▶ REQUIREMENT:
Take the lines below between the one holding "Step 2: Phosphoenolpyruvate" and the one holding "Step 3: 2-Phospho-D-glycerate", inclusive, and copy them exactly. Add nothing.

Stored entries
------------------------------------------------
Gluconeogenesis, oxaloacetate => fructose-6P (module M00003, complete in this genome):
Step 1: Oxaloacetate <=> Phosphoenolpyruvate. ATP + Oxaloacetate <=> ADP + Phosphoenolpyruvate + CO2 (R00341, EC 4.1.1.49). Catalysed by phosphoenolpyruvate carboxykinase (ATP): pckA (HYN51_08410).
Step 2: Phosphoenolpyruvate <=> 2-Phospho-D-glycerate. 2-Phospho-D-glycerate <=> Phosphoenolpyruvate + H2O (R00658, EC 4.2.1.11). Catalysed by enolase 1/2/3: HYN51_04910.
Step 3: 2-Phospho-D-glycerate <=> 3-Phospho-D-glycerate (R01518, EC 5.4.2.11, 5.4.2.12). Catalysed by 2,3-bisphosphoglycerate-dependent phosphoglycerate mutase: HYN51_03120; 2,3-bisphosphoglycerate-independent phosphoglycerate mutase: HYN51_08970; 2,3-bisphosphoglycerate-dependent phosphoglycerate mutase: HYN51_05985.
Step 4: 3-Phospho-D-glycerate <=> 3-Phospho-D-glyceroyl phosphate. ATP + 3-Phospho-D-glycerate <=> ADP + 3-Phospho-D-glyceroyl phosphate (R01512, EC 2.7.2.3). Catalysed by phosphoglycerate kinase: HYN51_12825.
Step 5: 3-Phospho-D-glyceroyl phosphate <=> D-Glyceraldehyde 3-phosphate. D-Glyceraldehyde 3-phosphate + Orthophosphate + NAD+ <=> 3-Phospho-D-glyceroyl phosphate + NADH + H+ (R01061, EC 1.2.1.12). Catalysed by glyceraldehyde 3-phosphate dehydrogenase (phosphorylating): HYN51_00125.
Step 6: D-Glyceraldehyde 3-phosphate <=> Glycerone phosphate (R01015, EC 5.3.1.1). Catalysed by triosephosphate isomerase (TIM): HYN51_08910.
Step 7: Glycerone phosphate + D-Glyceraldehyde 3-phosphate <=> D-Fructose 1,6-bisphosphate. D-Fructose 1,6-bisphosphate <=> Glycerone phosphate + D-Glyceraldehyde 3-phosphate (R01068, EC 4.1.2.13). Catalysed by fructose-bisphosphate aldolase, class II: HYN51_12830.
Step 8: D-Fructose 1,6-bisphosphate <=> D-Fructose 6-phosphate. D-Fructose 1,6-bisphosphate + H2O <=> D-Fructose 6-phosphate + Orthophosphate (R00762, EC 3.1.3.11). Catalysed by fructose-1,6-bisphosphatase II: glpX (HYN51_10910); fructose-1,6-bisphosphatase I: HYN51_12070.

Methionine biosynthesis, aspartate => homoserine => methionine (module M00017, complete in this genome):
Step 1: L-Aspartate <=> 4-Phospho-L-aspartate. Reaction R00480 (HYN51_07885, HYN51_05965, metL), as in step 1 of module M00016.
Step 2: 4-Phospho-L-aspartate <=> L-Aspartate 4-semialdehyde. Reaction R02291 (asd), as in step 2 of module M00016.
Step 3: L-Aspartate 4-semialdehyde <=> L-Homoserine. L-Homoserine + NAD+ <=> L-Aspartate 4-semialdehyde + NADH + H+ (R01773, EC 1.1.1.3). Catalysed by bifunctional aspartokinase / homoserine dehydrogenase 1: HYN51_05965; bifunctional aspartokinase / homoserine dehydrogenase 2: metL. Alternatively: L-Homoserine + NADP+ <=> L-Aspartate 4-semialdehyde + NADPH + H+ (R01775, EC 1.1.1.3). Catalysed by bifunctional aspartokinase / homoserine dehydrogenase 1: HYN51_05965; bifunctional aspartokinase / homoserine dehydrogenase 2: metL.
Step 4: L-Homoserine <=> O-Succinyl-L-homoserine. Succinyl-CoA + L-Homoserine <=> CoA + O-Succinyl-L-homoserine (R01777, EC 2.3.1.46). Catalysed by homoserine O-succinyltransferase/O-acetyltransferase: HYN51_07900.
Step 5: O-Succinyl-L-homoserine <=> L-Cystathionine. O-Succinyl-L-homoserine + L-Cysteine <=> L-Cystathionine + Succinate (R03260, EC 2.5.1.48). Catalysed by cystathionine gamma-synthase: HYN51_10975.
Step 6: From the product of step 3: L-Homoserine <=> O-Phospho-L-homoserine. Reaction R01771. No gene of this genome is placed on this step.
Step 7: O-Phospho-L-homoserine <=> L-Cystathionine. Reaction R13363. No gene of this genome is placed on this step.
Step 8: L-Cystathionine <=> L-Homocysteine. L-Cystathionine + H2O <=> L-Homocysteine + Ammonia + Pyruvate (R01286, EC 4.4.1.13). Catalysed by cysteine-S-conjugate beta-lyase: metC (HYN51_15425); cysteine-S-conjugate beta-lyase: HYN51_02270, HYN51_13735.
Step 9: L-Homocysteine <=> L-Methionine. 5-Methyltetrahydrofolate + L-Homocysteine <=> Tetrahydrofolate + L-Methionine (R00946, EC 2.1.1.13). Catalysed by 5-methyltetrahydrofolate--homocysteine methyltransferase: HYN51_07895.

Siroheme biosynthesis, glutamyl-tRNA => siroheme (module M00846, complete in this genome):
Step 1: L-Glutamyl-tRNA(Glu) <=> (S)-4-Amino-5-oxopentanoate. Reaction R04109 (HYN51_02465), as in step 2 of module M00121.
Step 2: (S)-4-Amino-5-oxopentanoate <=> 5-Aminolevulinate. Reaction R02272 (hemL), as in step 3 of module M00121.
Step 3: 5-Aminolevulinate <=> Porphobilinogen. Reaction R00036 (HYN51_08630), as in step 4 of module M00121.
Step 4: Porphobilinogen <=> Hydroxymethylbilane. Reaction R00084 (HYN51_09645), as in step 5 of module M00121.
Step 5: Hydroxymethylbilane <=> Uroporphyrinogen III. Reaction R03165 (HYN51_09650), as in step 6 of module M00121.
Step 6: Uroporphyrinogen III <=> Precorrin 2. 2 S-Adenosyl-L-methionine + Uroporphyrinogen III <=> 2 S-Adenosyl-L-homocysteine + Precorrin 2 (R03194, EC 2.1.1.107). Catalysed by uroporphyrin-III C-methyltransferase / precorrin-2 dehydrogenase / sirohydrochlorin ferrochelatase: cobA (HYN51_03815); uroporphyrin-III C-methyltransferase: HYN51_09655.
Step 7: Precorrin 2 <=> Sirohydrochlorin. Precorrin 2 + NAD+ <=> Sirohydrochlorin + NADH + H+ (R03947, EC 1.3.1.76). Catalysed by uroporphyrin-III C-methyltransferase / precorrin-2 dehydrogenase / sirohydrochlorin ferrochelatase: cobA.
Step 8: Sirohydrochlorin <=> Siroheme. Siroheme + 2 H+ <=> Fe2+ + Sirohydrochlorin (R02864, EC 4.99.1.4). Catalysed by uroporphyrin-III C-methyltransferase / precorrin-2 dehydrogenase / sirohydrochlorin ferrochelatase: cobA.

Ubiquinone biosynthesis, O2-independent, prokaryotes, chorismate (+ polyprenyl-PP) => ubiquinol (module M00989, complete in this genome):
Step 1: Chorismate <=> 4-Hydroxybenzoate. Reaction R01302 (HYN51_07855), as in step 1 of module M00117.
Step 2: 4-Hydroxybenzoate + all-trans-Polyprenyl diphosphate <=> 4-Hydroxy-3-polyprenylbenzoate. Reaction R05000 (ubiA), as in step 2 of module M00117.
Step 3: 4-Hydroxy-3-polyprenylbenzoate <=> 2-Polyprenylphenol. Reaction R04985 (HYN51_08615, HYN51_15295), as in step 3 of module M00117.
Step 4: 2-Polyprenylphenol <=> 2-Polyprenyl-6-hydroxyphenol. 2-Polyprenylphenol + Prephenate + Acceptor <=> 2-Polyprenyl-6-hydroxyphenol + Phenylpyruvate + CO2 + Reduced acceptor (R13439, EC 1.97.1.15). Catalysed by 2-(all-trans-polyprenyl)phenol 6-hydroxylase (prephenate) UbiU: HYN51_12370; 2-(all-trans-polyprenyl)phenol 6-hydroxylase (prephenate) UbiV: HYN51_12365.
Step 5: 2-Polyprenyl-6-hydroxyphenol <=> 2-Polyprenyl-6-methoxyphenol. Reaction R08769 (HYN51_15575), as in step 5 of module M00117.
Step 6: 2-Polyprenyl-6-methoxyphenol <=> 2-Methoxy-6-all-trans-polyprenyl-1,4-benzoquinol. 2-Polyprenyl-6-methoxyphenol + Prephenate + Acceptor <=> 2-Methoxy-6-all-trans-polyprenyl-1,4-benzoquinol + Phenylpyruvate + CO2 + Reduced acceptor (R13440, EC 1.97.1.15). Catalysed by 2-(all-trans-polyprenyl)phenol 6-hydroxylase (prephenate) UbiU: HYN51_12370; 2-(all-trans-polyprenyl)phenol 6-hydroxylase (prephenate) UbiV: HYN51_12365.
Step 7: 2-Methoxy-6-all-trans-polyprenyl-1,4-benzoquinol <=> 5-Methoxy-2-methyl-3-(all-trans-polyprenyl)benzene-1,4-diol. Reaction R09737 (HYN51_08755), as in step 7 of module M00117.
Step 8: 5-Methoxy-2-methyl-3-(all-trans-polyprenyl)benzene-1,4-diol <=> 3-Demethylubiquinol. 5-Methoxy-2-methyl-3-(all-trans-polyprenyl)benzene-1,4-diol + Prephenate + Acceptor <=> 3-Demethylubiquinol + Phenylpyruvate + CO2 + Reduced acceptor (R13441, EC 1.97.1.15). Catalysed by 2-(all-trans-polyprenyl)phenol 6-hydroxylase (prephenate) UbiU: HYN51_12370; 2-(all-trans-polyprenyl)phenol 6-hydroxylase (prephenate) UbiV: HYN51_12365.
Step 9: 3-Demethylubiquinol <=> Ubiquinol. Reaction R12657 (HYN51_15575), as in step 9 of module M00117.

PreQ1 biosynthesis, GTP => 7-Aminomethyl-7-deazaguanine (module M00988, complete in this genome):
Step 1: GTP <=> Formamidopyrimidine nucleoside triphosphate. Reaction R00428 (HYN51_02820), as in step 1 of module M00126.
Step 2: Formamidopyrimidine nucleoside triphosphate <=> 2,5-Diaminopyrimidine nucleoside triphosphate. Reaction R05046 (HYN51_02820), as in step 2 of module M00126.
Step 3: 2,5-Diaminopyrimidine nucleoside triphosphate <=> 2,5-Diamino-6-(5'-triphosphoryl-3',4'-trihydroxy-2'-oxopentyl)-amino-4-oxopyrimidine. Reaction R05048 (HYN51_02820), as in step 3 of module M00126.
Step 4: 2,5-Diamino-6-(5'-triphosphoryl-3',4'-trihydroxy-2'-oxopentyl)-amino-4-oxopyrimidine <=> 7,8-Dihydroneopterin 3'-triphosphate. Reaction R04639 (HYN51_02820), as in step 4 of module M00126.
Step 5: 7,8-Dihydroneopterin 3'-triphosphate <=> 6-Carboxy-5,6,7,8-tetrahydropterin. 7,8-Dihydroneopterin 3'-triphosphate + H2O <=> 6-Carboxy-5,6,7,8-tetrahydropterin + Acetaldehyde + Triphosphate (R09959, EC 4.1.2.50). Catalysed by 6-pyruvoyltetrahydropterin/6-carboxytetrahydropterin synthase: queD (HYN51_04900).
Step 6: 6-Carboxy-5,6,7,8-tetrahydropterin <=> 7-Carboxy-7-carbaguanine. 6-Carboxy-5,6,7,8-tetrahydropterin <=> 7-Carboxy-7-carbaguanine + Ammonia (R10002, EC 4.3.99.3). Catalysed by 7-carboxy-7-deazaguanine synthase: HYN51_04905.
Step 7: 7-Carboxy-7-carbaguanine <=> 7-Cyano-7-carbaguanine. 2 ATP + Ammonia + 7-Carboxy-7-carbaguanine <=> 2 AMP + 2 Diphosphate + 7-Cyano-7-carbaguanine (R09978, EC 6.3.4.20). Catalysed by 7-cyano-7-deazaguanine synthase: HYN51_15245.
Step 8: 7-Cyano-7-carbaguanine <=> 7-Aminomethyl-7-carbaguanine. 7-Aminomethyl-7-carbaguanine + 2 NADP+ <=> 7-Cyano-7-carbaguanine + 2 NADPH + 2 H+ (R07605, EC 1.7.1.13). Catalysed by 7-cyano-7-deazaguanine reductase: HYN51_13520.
------------------------------------------------
▶ PROBLEM SOLUTION:
Step 2: Phosphoenolpyruvate <=> 2-Phospho-D-glycerate. 2-Phospho-D-glycerate <=> Phosphoenolpyruvate + H2O (R00658, EC 4.2.1.11). Catalysed by enolase 1/2/3: HYN51_04910.
Step 3: 2-Phospho-D-glycerate <=> 3-Phospho-D-glycerate (R01518, EC 5.4.2.11, 5.4.2.12). Catalysed by 2,3-bisphosphoglycerate-dependent phosphoglycerate mutase: HYN51_03120; 2,3-bisphosphoglycerate-independent phosphoglycerate mutase: HYN51_08970; 2,3-bisphosphoglycerate-dependent phosphoglycerate mutase: HYN51_05985.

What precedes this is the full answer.